- [Materials provided]:
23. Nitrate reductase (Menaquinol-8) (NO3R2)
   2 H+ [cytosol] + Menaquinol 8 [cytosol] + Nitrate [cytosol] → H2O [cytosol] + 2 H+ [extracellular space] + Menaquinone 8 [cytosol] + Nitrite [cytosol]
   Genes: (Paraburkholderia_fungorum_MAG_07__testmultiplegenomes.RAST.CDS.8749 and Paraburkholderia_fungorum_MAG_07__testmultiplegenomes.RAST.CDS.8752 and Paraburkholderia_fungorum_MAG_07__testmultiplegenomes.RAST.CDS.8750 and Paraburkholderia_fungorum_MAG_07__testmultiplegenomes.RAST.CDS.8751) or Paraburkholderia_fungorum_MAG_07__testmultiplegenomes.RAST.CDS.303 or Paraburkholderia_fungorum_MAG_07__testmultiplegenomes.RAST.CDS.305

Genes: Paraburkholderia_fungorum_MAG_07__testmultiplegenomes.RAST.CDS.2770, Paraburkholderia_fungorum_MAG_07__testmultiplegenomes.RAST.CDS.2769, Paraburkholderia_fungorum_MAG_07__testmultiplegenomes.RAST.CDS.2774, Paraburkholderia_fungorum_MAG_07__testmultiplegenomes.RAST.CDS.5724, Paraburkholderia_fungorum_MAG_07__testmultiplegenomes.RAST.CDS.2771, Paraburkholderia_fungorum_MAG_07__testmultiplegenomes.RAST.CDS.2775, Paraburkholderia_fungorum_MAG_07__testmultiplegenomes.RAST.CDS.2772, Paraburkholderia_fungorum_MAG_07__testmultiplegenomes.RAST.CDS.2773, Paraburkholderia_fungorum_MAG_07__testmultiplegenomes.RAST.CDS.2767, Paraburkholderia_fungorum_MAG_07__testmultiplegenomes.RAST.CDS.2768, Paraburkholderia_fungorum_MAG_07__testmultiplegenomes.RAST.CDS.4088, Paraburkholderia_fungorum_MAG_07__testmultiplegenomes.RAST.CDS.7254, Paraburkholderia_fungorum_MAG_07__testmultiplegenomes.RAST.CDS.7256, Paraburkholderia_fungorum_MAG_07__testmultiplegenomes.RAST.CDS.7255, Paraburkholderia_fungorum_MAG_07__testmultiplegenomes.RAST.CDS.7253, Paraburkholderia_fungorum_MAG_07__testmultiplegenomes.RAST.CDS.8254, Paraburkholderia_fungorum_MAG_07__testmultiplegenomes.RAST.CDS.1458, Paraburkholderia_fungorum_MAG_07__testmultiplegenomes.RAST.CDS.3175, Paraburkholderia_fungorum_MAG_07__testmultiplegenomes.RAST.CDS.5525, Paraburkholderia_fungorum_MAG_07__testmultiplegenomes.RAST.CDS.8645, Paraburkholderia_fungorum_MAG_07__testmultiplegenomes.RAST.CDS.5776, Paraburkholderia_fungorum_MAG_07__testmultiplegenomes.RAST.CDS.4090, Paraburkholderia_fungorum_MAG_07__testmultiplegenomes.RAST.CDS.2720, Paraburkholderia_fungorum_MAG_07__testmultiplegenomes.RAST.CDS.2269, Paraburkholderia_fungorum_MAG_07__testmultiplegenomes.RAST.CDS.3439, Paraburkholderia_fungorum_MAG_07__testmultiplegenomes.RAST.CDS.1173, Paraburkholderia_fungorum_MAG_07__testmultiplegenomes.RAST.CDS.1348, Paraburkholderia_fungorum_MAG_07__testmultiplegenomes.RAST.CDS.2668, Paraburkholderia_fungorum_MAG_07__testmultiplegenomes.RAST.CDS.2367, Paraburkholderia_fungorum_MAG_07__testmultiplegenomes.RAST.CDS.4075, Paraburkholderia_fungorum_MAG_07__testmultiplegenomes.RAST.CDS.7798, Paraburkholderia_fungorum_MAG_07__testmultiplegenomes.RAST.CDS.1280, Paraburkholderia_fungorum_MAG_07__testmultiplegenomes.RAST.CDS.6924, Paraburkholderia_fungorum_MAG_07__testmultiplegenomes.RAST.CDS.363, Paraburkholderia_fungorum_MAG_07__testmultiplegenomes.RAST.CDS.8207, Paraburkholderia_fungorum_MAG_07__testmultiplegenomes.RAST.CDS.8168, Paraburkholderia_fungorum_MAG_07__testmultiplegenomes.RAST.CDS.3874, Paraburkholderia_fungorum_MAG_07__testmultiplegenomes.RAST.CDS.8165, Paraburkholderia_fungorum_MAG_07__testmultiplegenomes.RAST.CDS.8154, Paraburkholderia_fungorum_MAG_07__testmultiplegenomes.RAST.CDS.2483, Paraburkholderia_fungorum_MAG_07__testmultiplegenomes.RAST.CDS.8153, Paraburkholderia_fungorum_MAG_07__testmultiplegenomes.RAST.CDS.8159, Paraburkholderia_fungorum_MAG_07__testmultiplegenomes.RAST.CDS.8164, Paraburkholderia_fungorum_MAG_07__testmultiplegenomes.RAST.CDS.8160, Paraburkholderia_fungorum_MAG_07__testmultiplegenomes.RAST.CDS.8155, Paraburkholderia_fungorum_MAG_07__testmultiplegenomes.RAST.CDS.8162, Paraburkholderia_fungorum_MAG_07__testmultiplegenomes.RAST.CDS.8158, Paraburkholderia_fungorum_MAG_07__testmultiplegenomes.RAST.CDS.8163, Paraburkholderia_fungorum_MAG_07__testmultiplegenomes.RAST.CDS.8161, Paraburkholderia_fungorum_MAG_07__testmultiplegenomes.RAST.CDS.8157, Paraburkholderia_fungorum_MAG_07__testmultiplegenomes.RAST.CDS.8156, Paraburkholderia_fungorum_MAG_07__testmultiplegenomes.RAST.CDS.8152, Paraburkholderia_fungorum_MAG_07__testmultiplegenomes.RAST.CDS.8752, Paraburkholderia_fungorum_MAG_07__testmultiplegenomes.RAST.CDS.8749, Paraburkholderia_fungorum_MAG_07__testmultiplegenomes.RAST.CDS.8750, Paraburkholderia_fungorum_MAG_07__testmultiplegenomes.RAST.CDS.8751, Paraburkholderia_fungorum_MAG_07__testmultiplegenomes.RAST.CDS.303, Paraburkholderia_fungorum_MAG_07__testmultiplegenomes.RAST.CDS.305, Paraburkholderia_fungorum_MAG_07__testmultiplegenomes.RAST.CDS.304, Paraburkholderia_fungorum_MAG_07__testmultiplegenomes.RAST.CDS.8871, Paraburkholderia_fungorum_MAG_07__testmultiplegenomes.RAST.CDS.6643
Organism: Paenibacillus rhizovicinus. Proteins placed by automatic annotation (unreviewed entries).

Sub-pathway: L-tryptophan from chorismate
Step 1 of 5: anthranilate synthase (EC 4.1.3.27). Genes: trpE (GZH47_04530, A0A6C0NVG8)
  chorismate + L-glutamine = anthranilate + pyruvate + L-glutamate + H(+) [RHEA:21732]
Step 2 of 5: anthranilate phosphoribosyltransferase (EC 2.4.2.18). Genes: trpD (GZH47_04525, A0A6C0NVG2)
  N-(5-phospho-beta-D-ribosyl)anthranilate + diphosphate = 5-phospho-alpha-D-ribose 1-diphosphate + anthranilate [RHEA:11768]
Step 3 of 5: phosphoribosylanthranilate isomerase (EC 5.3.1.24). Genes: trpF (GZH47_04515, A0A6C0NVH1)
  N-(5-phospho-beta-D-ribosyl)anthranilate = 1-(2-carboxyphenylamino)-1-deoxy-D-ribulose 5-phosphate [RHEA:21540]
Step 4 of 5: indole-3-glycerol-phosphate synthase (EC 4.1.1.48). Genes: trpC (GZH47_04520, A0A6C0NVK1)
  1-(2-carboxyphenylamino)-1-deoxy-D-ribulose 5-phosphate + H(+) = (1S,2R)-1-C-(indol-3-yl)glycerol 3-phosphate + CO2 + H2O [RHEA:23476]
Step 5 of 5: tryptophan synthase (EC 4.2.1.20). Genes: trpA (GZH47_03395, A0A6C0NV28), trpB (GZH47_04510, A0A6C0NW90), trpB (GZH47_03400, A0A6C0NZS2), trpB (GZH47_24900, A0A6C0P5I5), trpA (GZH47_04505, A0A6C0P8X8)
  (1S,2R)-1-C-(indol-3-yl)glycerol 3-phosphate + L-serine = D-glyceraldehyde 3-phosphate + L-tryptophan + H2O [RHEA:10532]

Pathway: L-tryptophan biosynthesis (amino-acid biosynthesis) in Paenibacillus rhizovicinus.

- [Task brief]:
Gather up, from the records above, each line where the word "beta" appears.

- [Answer box]:
  N-(5-phospho-beta-D-ribosyl)anthranilate + diphosphate = 5-phospho-alpha-D-ribose 1-diphosphate + anthranilate [RHEA:11768]
  N-(5-phospho-beta-D-ribosyl)anthranilate = 1-(2-carboxyphenylamino)-1-deoxy-D-ribulose 5-phosphate [RHEA:21540]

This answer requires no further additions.